◆ Exercise directions
Below is a listing. Write out exactly its lines between the one holding "Class: Metabolism > Amino acid metabolism" and the one holding "(3) L-Kynurenine =>", inclusive.

◆ Input
Tryptophan metabolism - Guillardia theta
KEGG pathway gtt00380
Organism: Guillardia theta (Eukaryotes > Protists > other Eukaryota > Cryptomonads)
Class: Metabolism > Amino acid metabolism

[Tryptophan metabolism, tryptophan => kynurenine => 2-aminomuconate (module M00038, partly present)]
(1) L-Tryptophan => L-Formylkynurenine. L-Tryptophan + Oxygen <=> L-Formylkynurenine (R00678, EC 1.13.11.11, 1.13.11.52). Catalysed by tryptophan 2,3-dioxygenase: GUITHDRAFT_160461; indoleamine 2,3-dioxygenase: GUITHDRAFT_149065.
(2) L-Formylkynurenine => L-Kynurenine. Reaction R01959. No gene of this genome is placed on this step.
(3) L-Kynurenine => 3-Hydroxy-L-kynurenine. L-Kynurenine + Oxygen + NADPH + H+ <=> 3-Hydroxy-L-kynurenine + NADP+ + H2O (R01960, EC 1.14.13.9). Catalysed by kynurenine 3-monooxygenase: GUITHDRAFT_164107, GUITHDRAFT_68158.
(4) 3-Hydroxy-L-kynurenine => 3-Hydroxyanthranilate. 3-Hydroxy-L-kynurenine + H2O <=> 3-Hydroxyanthranilate + L-Alanine (R02668, EC 3.7.1.3). Catalysed by kynureninase: GUITHDRAFT_156870.
(5) 3-Hydroxyanthranilate => 2-Amino-3-carboxymuconate semialdehyde. 3-Hydroxyanthranilate + Oxygen <=> 2-Amino-3-carboxymuconate semialdehyde (R02665, EC 1.13.11.6). Catalysed by 3-hydroxyanthranilate 3,4-dioxygenase: GUITHDRAFT_54734.
(6) 2-Amino-3-carboxymuconate semialdehyde => 2-Aminomuconate semialdehyde. Reaction R04323. No gene of this genome is placed on this step.
(7) 2-Aminomuconate semialdehyde => 2-Aminomuconate. Reaction R03889. No gene of this genome is placed on this step.

[Further reactions]
  Indole-3-acetaldehyde => Indole-3-acetate. Indole-3-acetaldehyde + NAD+ + H2O <=> Indole-3-acetate + NADH + H+ (R02678, EC 1.2.1.3). Catalysed by aldehyde dehydrogenase (NAD+): GUITHDRAFT_108704, GUITHDRAFT_64806, GUITHDRAFT_68828, GUITHDRAFT_87589.
  Indolepyruvate => L-Tryptophan. L-Methionine + Indolepyruvate <=> 4-Methylthio-2-oxobutanoic acid + L-Tryptophan (R12055, EC 2.6.1.-). Catalysed by aromatic aminotransferase: GUITHDRAFT_75075.
  L-Formylkynurenine => Formylanthranilate. L-Formylkynurenine + H2O <=> Formylanthranilate + L-Alanine (R03936, EC 3.7.1.3). Catalysed by kynureninase: GUITHDRAFT_156870.
  L-Kynurenine => Anthranilate. L-Kynurenine + H2O <=> Anthranilate + L-Alanine (R00987, EC 3.7.1.3). Catalysed by kynureninase: GUITHDRAFT_156870.
  L-Kynurenine => 4-(2-Aminophenyl)-2,4-dioxobutanoate. L-Kynurenine + 2-Oxoglutarate <=> 4-(2-Aminophenyl)-2,4-dioxobutanoate + L-Glutamate (R01956, EC 2.6.1.7). Catalysed by kynurenine---oxoglutarate transaminase / cysteine-S-conjugate beta-lyase / glutamine---phenylpyruvate transaminase: GUITHDRAFT_159025.
  3-Hydroxy-L-kynurenine => 4-(2-Amino-3-hydroxyphenyl)-2,4-dioxobutanoate. 3-Hydroxy-L-kynurenine + 2-Oxoglutarate <=> 4-(2-Amino-3-hydroxyphenyl)-2,4-dioxobutanoate + L-Glutamate (R04171, EC 2.6.1.7). Catalysed by kynurenine---oxoglutarate transaminase / cysteine-S-conjugate beta-lyase / glutamine---phenylpyruvate transaminase: GUITHDRAFT_159025.
  2-Oxoadipate => Glutaryl-CoA. 2-Oxoadipate + CoA + NAD+ <=> Glutaryl-CoA + CO2 + NADH + H+ (R01933, EC 1.2.1.-). Catalysed by dihydrolipoyl dehydrogenase: GUITHDRAFT_114865, GUITHDRAFT_153631, GUITHDRAFT_158568; 2-oxoglutarate dehydrogenase E2 component (dihydrolipoamide succinyltransferase): GUITHDRAFT_159223.
  Crotonoyl-CoA => (S)-3-Hydroxybutanoyl-CoA. (S)-3-Hydroxybutanoyl-CoA <=> Crotonoyl-CoA + H2O (R03026, EC 4.2.1.17). Catalysed by enoyl-CoA hydratase / long-chain 3-hydroxyacyl-CoA dehydrogenase: GUITHDRAFT_121132.
  Acetoacetyl-CoA => Acetyl-CoA. 2 Acetyl-CoA <=> CoA + Acetoacetyl-CoA (R00238, EC 2.3.1.9). Catalysed by acetyl-CoA C-acetyltransferase: GUITHDRAFT_160324.
  5-Hydroxy-L-tryptophan => 5-Hydroxy-N-formylkynurenine. 5-Hydroxy-L-tryptophan + Oxygen <=> 5-Hydroxy-N-formylkynurenine (R02702, EC 1.13.11.52). Catalysed by indoleamine 2,3-dioxygenase: GUITHDRAFT_149065.
  5-Hydroxyindoleacetaldehyde => 5-Hydroxyindoleacetate. 5-Hydroxyindoleacetaldehyde + NAD+ + H2O <=> 5-Hydroxyindoleacetate + H+ + NADH (R04903, EC 1.2.1.3). Catalysed by aldehyde dehydrogenase (NAD+): GUITHDRAFT_108704, GUITHDRAFT_64806, GUITHDRAFT_68828, GUITHDRAFT_87589.
  Serotonin => Formyl-5-hydroxykynurenamine. Serotonin + Oxygen <=> Formyl-5-hydroxykynurenamine (R02909, EC 1.13.11.52). Catalysed by indoleamine 2,3-dioxygenase: GUITHDRAFT_149065.
  Melatonin => Formyl-N-acetyl-5-methoxykynurenamine. Melatonin + Oxygen <=> Formyl-N-acetyl-5-methoxykynurenamine (R03628, EC 1.13.11.52). Catalysed by indoleamine 2,3-dioxygenase: GUITHDRAFT_149065.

◆ Task answer
Class: Metabolism > Amino acid metabolism

[Tryptophan metabolism, tryptophan => kynurenine => 2-aminomuconate (module M00038, partly present)]
(1) L-Tryptophan => L-Formylkynurenine. L-Tryptophan + Oxygen <=> L-Formylkynurenine (R00678, EC 1.13.11.11, 1.13.11.52). Catalysed by tryptophan 2,3-dioxygenase: GUITHDRAFT_160461; indoleamine 2,3-dioxygenase: GUITHDRAFT_149065.
(2) L-Formylkynurenine => L-Kynurenine. Reaction R01959. No gene of this genome is placed on this step.
(3) L-Kynurenine => 3-Hydroxy-L-kynurenine. L-Kynurenine + Oxygen + NADPH + H+ <=> 3-Hydroxy-L-kynurenine + NADP+ + H2O (R01960, EC 1.14.13.9). Catalysed by kynurenine 3-monooxygenase: GUITHDRAFT_164107, GUITHDRAFT_68158.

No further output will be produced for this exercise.